Keep cats indoors. Fledgling birds and lizards are especially vulnerable to injury from outdoor and feral cats. Please keep your cat indoors for its own health and that of wildlife. Build a protective “catio” (enclosed playpen) if you must let your cat outdoors.
Protect fledglings. Many young birds leave the nest before they can fully fly. They need space and cover for several days until they are competent fliers. Don’t “rescue” fledglings unless they are truly injured and need to go to an experienced bird rehabilitator. Call Audubon House at 949-261-7963 for how to contact nearest rehabilitator.
Eliminate use of poisons. Owls, hawks, dogs and cats can die by eating poisoned rats and mice. Use snap traps to humanely kill unwanted rodents.
Let birds eat bugs. Most backyard birds eat insects such as the caterpillars of moths and butterflies. Do not use poisons and pesticides. Instead, let insect-eating birds like bushtits, black phoebes, bluebirds, and warblers eat your garden pests.
Provide nesting niches. Plant your yard with multiple layers of plants (trees, shrubs, and ground thickets) to attract a variety of nesting birds. Twigs and fine material are used by many bird species from hummingbirds to crows to make a well-hidden cup nest. If there is a source of mud and insects, black phoebes and cliff swallows may make a mud nest on the side of houses. Wood-peckers and bluebirds may use wooden nest boxes. Consider leaving old trees (snags) as a cavity home for wildlife.
Keep feeders and water baths clean. Regular cleaning will prevent spread of disease-causing organisms.
We suggest these locally native plants that provide nectar, berries, seeds, and/or insects for resident and migratory birds.
• Bladderpod (Peritoma)
• Buckwheats (Eriogonum) such as California buckwheat, ashy-leaf buckwheat, and red buckwheat
• California fuchsia (Epilobium)
• California lilacs (Ceanothus) such as green-bark lilac, whitebark (whitethorn) lilac, and woollyleaf lilac
• Bush sunflowers (Encelia)
• Currants and gooseberries (Ribes)
• Live-forevers (Dudleya) such as lance-leaved live-forever, chalk live-forever, and Laguna Beach live-forever
• Elderberry (Sambucus)
• Hooker’s evening primrose (Oenothera)
• Island bush snapdragons (Gambelia)
• Lemonade berry (Rhus)
• Mallows (Malacothamnus and Sphaeralcea) such as San Clemente Island bush mallow, Fremont bush mallow, and apricot mallow
• Manzanitas (Arctostaphylos)
• Beardtongues (Penstemon and Keckiella) such as showy penstemon, foothill penstemon and scarlet bugler
• Sages (Salvia) such as black sage, hummingbird sage, and white sage • Toyon (Heteromeles)
• Yarrows (Achillea and Eriophyllum)
Use these resources to learn more about birds in your yard, how to protect them, and how to create a bird-friendly garden.
• Sea and Sage Audubon Society.

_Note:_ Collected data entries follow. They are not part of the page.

Meclizine H1-Antihistamine Action (SMP0058956, PW059891)

Organism: Homo sapiens
Category: Metabolite Pathway / Drug Action

Steps
1. Transport: Calcium [Endoplasmic Reticulum] => Calcium [Cytoplasm]; transporter: Inositol 1,4,5-trisphosphate receptor type 1 (ITPR1)
2. Histamine H1 receptor (Homo sapiens)_Gαq (Homo sapiens)_Guanosine diphosphate_Gβγ (Homo sapiens) (HRH1, GNAQ, GNB1, GNG2) => Histamine_Histamine H1 receptor (Homo sapiens) (HRH1) + Guanosine triphosphate_Gαq (Homo sapiens) (GNAQ) + Gβγ (GNB1, GNG2); in Cell Membrane
3. Water + phosphatidylinositol 4,5-bisphosphate => 1,2-diacyl-sn-glycerol + Inositol 1,4,5-trisphosphate; catalyst: 1-phosphatidylinositol 4,5-bisphosphate phosphodiesterase beta-1 (PLCB1); in Cell Membrane

Regulation
[Guanosine triphosphate:Gαq] activates (+) Phospholipase C, beta 1
Histamine activates (+) [Histamine H1 receptor:Gαq:Guanosine diphosphate:Gβγ]
1,2-Diacyl-sn-glycerol activates (+) protein kinase C beta
Inositol 1,4,5-trisphosphate activates (+) Inositol 1,4,5-trisphosphate receptor type 1 (ITPR1)
protein kinase C beta activates (+) Nuclear factor NF-kappa-B p105 subunit (NFKB1)
Calcium activates (+) protein kinase C beta
Meclizine inhibits (-) [Histamine:Histamine H1 receptor]

Linked pathways
Mast Cells Release Histamine via Histamine

Proteins
Gβ (GNB1, P62873); Protein kinase C beta type (PRKCB, P05771); Inositol 1,4,5-trisphosphate receptor type 1 (ITPR1, Q14643); Guanine nucleotide-binding protein G(q) subunit alpha (GNAQ, P50148); 1-phosphatidylinositol 4,5-bisphosphate phosphodiesterase beta-1 (PLCB1, Q9NQ66); Gγ (GNG2, P59768); Nuclear factor NF-kappa-B p105 subunit (NFKB1, P19838); Histamine H1 receptor (HRH1, P35367)

Metabolites
1,2-diacyl-sn-glycerol; Calcium; Guanosine diphosphate; Guanosine triphosphate; Histamine; Inositol 1,4,5-trisphosphate; Meclizine; Water; phosphatidylinositol 4,5-bisphosphate

Description
Meclizine (Meclozine) is a first-generation piperazine H1-antihistamine. H1-antihistamines interfere with the agonist action of histamine at the H1 receptor and are administered to attenuate inflammatory process in order to treat conditions such as allergic rhinitis, allergic conjunctivitis, and urticaria. Reducing the activity of the NF-κB immune response transcription factor through the phospholipase C and the phosphatidylinositol (PIP2) signalling pathways also decreases antigen presentation and the expression of pro-inflammatory cytokines, cell adhesion molecules, and chemotactic factors. Furthermore, lowering calcium ion concentration leads to increased mast cell stability which reduces further histamine release. First-generation antihistamines readily cross the blood-brain barrier and cause sedation and other adverse central nervous system (CNS) effects (e.g. nervousness and insomnia). Second-generation antihistamines are more selective for H1-receptors of the peripheral nervous system (PNS) and do not cross the blood-brain barrier. Consequently, these newer drugs elicit fewer adverse drug reactions.

References
PMID 22035879, PMID 7913608, PMID 2174351, PMID 11118617, PMID 10760467, PMID 9628581, PMID 27108799, PMID 3095147, PMID 16710414, PMID 10833460, PMID 17974005
Possible Homo sapiens genes, matched automatically to the figure's text: TAL1, GPD1, GPD2, PGK1, ENO2, PDA1, ENO1, ACO1, MDH2, ACO2, BDH1, IDH1, IDH2

Caption: A schematic representation of carbon metabolism in wine yeast, including glycolysis, pentose phosphate pathway and tricarboxylic acid (TCA) cycle.
Paper: Yeast's balancing act between ethanol and glycerol production in low‐alcohol wines. Hugh D. Goold, et al. Microb Biotechnol. 2017 Mar;10(2):264-278. PMC5328816, F6
Pathway figure: A schematic representation of carbon metabolism in wine yeast, including glycolysis, pentose phosphate pathway and tricarboxylic acid (TCA) cycle
Left side:
- N-(9Z-octadecenoyl)-taurine [N-oleoyltaurine(1−)]: CHEBI:146191; formula C20H38NO4S, charge -1; SMILES CCCCCCCC/C=C\CCCCCCCC(=O)NCCS(=O)(=O)[O-]
- H2O [water]: CHEBI:15377; formula H2O, charge 0; SMILES O
Right side:
- taurine [taurine zwitterion]: CHEBI:507393; formula C2H7NO3S, charge 0; SMILES [NH3+]CCS(=O)(=O)[O-]
- (9Z)-octadecenoate [oleate]: CHEBI:30823; formula C18H33O2, charge -1; SMILES CCCCCCCC/C=C\CCCCCCCC(=O)[O-]
Reaction SMILES (left to right): CCCCCCCC/C=C\CCCCCCCC(=O)NCCS(=O)(=O)[O-].[H]O[H]>>[NH3+]CCS(=O)(=O)[O-].CCCCCCCC/C=C\CCCCCCCC(=O)[O-]
Status: approved, chemically balanced.

Enzymes curated in Swiss-Prot (4 proteins, 4 organisms):
- Homo sapiens (Human): FAAH, Fatty-acid amide hydrolase 1 (O00519; physiological direction left-to-right; experimental; PMID:17015445)
- Rattus norvegicus (Rat): Faah, Fatty-acid amide hydrolase 1 (P97612; physiological direction left-to-right; experimental; PMID:15533037)
- Mus musculus (Mouse): Faah, Fatty-acid amide hydrolase 1 (O08914; physiological direction left-to-right; curator inference; PMID:15533037)
- Sus scrofa (Pig): FAAH, Fatty-acid amide hydrolase 1 (Q9TUI8; physiological direction left-to-right; by similarity)

Literature: PMID:15533037

These participants make up RHEA:63148: N-(9Z-octadecenoyl)-taurine + H2O = taurine + (9Z)-octadecenoate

Join us for a nature walk and visit our 6,600 sq.ft. pollinators’ garden for humming-birds and bees at the San Joaquin Wildlife Sanctuary in Irvine (entrance off Campus Drive). See website.
• Cornell Lab of Ornithology. Online bird field guide and science-based articles about how to protect birds at allaboutbirds.org
• California Native Plant Society. Excellent native plant information for gardening at calscape.org and Orange County chapter of CNPS at occnps.org.
• Tree of Life Nursery. Local source of native plants, planting advice, and free Saturday morning workshops in San Juan Capistrano. Go to californianativeplants.com.
Important: All North American native birds including their nests, eggs, feathers, and other parts are protected by federal law and cannot be harmed in any way (Migratory Bird Treaty Act 1918.)
Prepared by Trude Hurd, Project Director of Education, Sea and Sage Audubon, March 2018.